With people stuck at home throughout the year, and with most only able to communicate with loved ones through a screen, it would make sense that mobile messaging usage figures would reach new highs. We can only expect these figures to rise further when the second batch of lockdowns kicks in. With some saying that the earliest we can expect a vaccine in is around mid-2021, it seems we’re going to have to contend with instant messaging for communication for the foreseeable future.
With that in mind, let’s look at the top mobile messenger apps dominating the world in 2020, according to findings by Statista.
1. WhatsApp – 2 billion
Immensely popular messaging app WhatsApp continues to dominate the world, coming in at first place with over 2 billion monthly active users. Acquired by social media giant Facebook in 2014 for a hefty $19 billion, the app was already a strong independent force in the market, eclipsing the previously popular Blackberry Messenger (BBM) platform by introducing an OS-neutral messaging app. When it started to impose on Facebook’s territory, Zuckerberg gave it his usual treatment: a buyout.
Now, as part of the Facebook family of apps, it leads the world in mobile messaging.

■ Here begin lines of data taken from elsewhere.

One subsystem of Path2Models BMID000000141142, a genome-scale metabolic model of Corallococcus coralloides (strain ATCC 25202 / DSM 2259 / NBRC 100086 / M2): 1 reaction and 2 genes.
The model assigns no subsystems; reactions are grouped by the KEGG pathway of their KEGG reaction. Arrows are two-way because the pipeline did not curate directions.

1. dTDPglucose 4,6-hydro-lyase, EC 4.2.1.46
   H2O + dTDP-4-dehydro-6-deoxy-alpha-D-glucose <=> dTDP-alpha-D-glucose  (intracellular)
   Genes: COCOR_04536 or COCOR_04815
   KEGG R06513

Subsystem: Biosynthesis of vancomycin group antibiotics
Reaction sequence 1
Step 1: ADP <=> dADP. dADP + Thioredoxin disulfide + H2O <=> Thioredoxin + ADP (R02017, EC 1.17.4.1). Catalysed by ribonucleoside-diphosphate reductase alpha chain: Q7M_1077; ribonucleoside-diphosphate reductase beta chain: Q7M_1076.
Step 2: dADP <=> dATP. ATP + dADP <=> ADP + dATP (R01137, EC 2.7.4.6). Catalysed by nucleoside-diphosphate kinase: Q7M_470.
Step 3: New starting compound: GDP <=> dGDP. dGDP + Thioredoxin disulfide + H2O <=> GDP + Thioredoxin (R02019, EC 1.17.4.1). Catalysed by ribonucleoside-diphosphate reductase alpha chain: Q7M_1077; ribonucleoside-diphosphate reductase beta chain: Q7M_1076.
Step 4: dGDP <=> dGTP. ATP + dGDP <=> ADP + dGTP (R01857, EC 2.7.4.6). Catalysed by nucleoside-diphosphate kinase: Q7M_470.
Step 5: New starting compound: CDP <=> dCDP. dCDP + Thioredoxin disulfide + H2O <=> Thioredoxin + CDP (R02024, EC 1.17.4.1). Catalysed by ribonucleoside-diphosphate reductase alpha chain: Q7M_1077; ribonucleoside-diphosphate reductase beta chain: Q7M_1076.
Step 6: dCDP <=> dCTP. ATP + dCDP <=> ADP + dCTP (R02326, EC 2.7.4.6). Catalysed by nucleoside-diphosphate kinase: Q7M_470.
Step 7: New starting compound: UDP <=> dUDP. dUDP + Thioredoxin disulfide + H2O <=> Thioredoxin + UDP (R02018, EC 1.17.4.1). Catalysed by ribonucleoside-diphosphate reductase alpha chain: Q7M_1077; ribonucleoside-diphosphate reductase beta chain: Q7M_1076.
Step 8: dUDP <=> dUTP. ATP + dUDP <=> ADP + dUTP (R02331, EC 2.7.4.6). Catalysed by nucleoside-diphosphate kinase: Q7M_470.

Reaction sequence 2
Step 1: Glycerone phosphate <=> D-Glyceraldehyde 3-phosphate. D-Glyceraldehyde 3-phosphate <=> Glycerone phosphate (R01015, EC 5.3.1.1). Catalysed by triosephosphate isomerase (TIM): Q7M_58.
Step 2: D-Glyceraldehyde 3-phosphate <=> 3-Phospho-D-glyceroyl phosphate. D-Glyceraldehyde 3-phosphate + Orthophosphate + NAD+ <=> 3-Phospho-D-glyceroyl phosphate + NADH + H+ (R01061, EC 1.2.1.12). Catalysed by glyceraldehyde 3-phosphate dehydrogenase (phosphorylating): Q7M_60.
Step 3: 3-Phospho-D-glyceroyl phosphate <=> 3-Phospho-D-glycerate. ATP + 3-Phospho-D-glycerate <=> ADP + 3-Phospho-D-glyceroyl phosphate (R01512, EC 2.7.2.3). Catalysed by phosphoglycerate kinase: Q7M_59.
Step 4: 3-Phospho-D-glycerate <=> 2-Phospho-D-glycerate. 2-Phospho-D-glycerate <=> 3-Phospho-D-glycerate (R01518, EC 5.4.2.11). Catalysed by 2,3-bisphosphoglycerate-dependent phosphoglycerate mutase: Q7M_667.
Step 5: 2-Phospho-D-glycerate <=> Phosphoenolpyruvate. 2-Phospho-D-glycerate <=> Phosphoenolpyruvate + H2O (R00658, EC 4.2.1.11). Catalysed by enolase 1/2/3: Q7M_345.
Step 6: Phosphoenolpyruvate <=> Pyruvate. ATP + Pyruvate <=> ADP + Phosphoenolpyruvate (R00200, EC 2.7.1.40). Catalysed by pyruvate kinase: Q7M_357.

Reaction sequence 3
Step 1: UMP <=> UDP. ATP + UMP <=> ADP + UDP (R00158, EC 2.7.4.22). Catalysed by uridylate kinase: Q7M_580.
Step 2: UDP <=> UTP. ATP + UDP <=> ADP + UTP (R00156, EC 2.7.4.6). Catalysed by nucleoside-diphosphate kinase: Q7M_470.
Step 3: UTP <=> CTP. ATP + UTP + Ammonia <=> ADP + Orthophosphate + CTP (R00571, EC 6.3.4.2). Catalysed by CTP synthase: Q7M_584. Alternatively: ATP + UTP + L-Glutamine + H2O <=> ADP + Orthophosphate + CTP + L-Glutamate (R00573, EC 6.3.4.2). Catalysed by CTP synthase: Q7M_584.
Step 4: CTP <=> CDP. ATP + CDP <=> ADP + CTP (R00570, EC 2.7.4.6). Catalysed by nucleoside-diphosphate kinase: Q7M_470.

Reaction sequence 4
Step 1: beta-D-Glucose 6-phosphate <=> D-Glucono-1,5-lactone 6-phosphate. beta-D-Glucose 6-phosphate + NADP+ <=> D-Glucono-1,5-lactone 6-phosphate + NADPH + H+ (R02736, EC 1.1.1.363, 1.1.1.49). Catalysed by glucose-6-phosphate 1-dehydrogenase: Q7M_645. Alternatively: beta-D-Glucose 6-phosphate + NAD+ <=> D-Glucono-1,5-lactone 6-phosphate + NADH + H+ (R10907, EC 1.1.1.363). Catalysed by glucose-6-phosphate 1-dehydrogenase: Q7M_645.
Step 2: D-Glucono-1,5-lactone 6-phosphate <=> 6-Phospho-D-gluconate. D-Glucono-1,5-lactone 6-phosphate + H2O <=> 6-Phospho-D-gluconate (R02035, EC 3.1.1.31). Catalysed by 6-phosphogluconolactonase: Q7M_223.
Step 3: 6-Phospho-D-gluconate <=> D-Ribulose 5-phosphate. 6-Phospho-D-gluconate + NADP+ <=> D-Ribulose 5-phosphate + CO2 + NADPH + H+ (R01528, EC 1.1.1.44). Catalysed by 6-phosphogluconate dehydrogenase: Q7M_569. Alternatively: 6-Phospho-D-gluconate + NAD+ <=> D-Ribulose 5-phosphate + CO2 + NADH + H+ (R10221, EC 1.1.1.343). Catalysed by 6-phosphogluconate dehydrogenase: Q7M_569.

2. Facebook Messenger – 1.3 billionThere’s a discussion to be had about whether WhatsApp could’ve reached the highs it did if it weren’t for Facebook’s support. Given its previous trajectory, I personally surmise that WhatsApp was already doing great things to begin with, and was destined for greatness regardless. Still, Facebook’s own Messenger app finds itself coming in second to WhatsApp. It’s clear that Zuckerberg was right to purchase the company that even his own platform can’t beat.
Created in 2011 as a rebrand from Facebook Chat, Facebook Messenger was introduced as a standalone app to make it easier for users to use the platform’s messaging functionalities without having to load their entire News Feed. Facebook was being used as a messaging platform more than first expected, and this led to the offshoot app being created. Over the years, the platform has continued to incorporate features from co-brands and rivals, even introducing a group video chat feature this year to compete with the rise of video conferencing firm Zoom.
Last month, Facebook changed the design of the Messenger logo, in tandem with new changes it’s bringing to the app. Just like its new blue-pink logo implies, Facebook is slowly merging FB Messenger chats with those on Instagram direct messaging, in an attempt to unify its chat two ecosystems.
3. WeChat – 1.2 billion
As China’s instant messaging app of choice, WeChat has over 1.2 billion users. Owned by Tencent, one of Asia’s largest companies by market capitalization, the app is unlike most other messaging platforms in the world. Unlike WhatsApp and Facebook Messenger, for example, WeChat is more of a jack-of-all-trades utility app instead of just a social one. WeChat is used for mobile banking, bookings, shopping, ride-hailing, mobile payments, and more. It is central to life in China, and its ubiquity and ease-of-use is likely one of the reasons behind its popularity. Consider the fact that Western platforms like Facebook Messenger are blocked in China, and you’ve got a recipe for success.
4. QQ – 648 million
If WeChat is the go-to-app for everyday life and responsibilities, QQ is its older, though deceptively more playful sibling. Despite being created in 1999, QQ never grew up. In fact, the app now has a majority younger audience, and the app is used for instant messaging, microblogging, games and file sharing. While WeChat requires a phone number to to register on the app, QQ doesn’t, which naturally makes it more appealing for younger users who don’t own a phone and SIM.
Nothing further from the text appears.